*** Opening SUPPLIED DATA ***

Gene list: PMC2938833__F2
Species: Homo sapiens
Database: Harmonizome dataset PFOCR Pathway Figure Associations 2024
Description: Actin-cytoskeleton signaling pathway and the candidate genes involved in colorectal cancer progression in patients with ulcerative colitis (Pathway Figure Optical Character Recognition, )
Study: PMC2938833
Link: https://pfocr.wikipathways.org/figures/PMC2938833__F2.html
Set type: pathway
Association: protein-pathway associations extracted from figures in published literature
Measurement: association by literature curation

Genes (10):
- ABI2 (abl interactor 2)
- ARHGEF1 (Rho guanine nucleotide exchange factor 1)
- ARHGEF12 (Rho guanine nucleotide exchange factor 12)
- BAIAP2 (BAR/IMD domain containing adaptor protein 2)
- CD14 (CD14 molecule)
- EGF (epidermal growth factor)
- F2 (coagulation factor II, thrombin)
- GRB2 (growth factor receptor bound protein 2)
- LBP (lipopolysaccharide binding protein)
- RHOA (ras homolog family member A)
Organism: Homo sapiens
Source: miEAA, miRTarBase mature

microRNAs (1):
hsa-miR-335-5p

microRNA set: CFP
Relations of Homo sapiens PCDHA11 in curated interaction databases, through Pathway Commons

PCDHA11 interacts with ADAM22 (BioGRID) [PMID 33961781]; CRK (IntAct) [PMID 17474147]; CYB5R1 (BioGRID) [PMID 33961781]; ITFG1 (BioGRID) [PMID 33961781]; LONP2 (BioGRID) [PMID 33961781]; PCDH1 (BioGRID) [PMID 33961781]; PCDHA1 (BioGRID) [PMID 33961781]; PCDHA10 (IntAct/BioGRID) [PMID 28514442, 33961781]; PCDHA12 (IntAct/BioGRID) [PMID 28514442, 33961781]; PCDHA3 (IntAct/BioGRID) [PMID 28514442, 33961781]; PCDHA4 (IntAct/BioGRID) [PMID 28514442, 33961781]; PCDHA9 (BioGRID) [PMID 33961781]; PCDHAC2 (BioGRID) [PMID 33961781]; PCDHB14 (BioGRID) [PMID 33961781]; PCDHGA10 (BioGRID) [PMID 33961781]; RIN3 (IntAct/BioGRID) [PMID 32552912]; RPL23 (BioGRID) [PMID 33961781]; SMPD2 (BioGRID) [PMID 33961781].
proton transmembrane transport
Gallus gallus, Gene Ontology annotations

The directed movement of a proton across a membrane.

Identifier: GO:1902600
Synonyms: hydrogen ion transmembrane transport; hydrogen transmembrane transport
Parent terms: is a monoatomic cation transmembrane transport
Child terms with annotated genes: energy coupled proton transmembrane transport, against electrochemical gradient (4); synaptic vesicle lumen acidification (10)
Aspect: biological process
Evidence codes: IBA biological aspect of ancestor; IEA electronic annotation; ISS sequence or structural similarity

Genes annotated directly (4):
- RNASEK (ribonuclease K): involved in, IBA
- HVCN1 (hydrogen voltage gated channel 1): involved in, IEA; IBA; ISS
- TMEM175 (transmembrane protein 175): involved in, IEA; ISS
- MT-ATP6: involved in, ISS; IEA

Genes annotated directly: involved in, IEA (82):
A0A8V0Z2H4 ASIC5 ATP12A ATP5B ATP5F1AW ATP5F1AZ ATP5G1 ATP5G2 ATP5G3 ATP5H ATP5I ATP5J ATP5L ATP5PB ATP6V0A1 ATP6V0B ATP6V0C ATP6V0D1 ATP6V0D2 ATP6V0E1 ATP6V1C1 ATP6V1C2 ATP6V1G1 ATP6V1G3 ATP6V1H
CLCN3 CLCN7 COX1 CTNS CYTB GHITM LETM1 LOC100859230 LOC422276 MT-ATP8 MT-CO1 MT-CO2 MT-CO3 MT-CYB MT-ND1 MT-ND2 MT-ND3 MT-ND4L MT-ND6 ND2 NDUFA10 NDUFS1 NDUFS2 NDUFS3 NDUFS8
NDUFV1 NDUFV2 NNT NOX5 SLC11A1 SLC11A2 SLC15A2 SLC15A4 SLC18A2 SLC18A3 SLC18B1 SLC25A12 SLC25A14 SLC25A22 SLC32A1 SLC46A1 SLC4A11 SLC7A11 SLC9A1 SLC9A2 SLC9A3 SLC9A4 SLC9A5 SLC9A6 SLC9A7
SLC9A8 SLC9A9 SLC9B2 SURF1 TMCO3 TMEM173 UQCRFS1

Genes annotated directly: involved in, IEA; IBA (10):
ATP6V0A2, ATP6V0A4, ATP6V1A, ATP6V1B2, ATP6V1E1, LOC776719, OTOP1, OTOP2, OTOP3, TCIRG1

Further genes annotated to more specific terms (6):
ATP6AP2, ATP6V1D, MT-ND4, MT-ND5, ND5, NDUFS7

*** Closing SUPPLIED DATA ***

Look through the records for the word "with". Every line that has it should be copied.

• [THE ANSWER]
Description: Actin-cytoskeleton signaling pathway and the candidate genes involved in colorectal cancer progression in patients with ulcerative colitis (Pathway Figure Optical Character Recognition, )
PCDHA11 interacts with ADAM22 (BioGRID) [PMID 33961781]; CRK (IntAct) [PMID 17474147]; CYB5R1 (BioGRID) [PMID 33961781]; ITFG1 (BioGRID) [PMID 33961781]; LONP2 (BioGRID) [PMID 33961781]; PCDH1 (BioGRID) [PMID 33961781]; PCDHA1 (BioGRID) [PMID 33961781]; PCDHA10 (IntAct/BioGRID) [PMID 28514442, 33961781]; PCDHA12 (IntAct/BioGRID) [PMID 28514442, 33961781]; PCDHA3 (IntAct/BioGRID) [PMID 28514442, 33961781]; PCDHA4 (IntAct/BioGRID) [PMID 28514442, 33961781]; PCDHA9 (BioGRID) [PMID 33961781]; PCDHAC2 (BioGRID) [PMID 33961781]; PCDHB14 (BioGRID) [PMID 33961781]; PCDHGA10 (BioGRID) [PMID 33961781]; RIN3 (IntAct/BioGRID) [PMID 32552912]; RPL23 (BioGRID) [PMID 33961781]; SMPD2 (BioGRID) [PMID 33961781].
Child terms with annotated genes: energy coupled proton transmembrane transport, against electrochemical gradient (4); synaptic vesicle lumen acidification (10)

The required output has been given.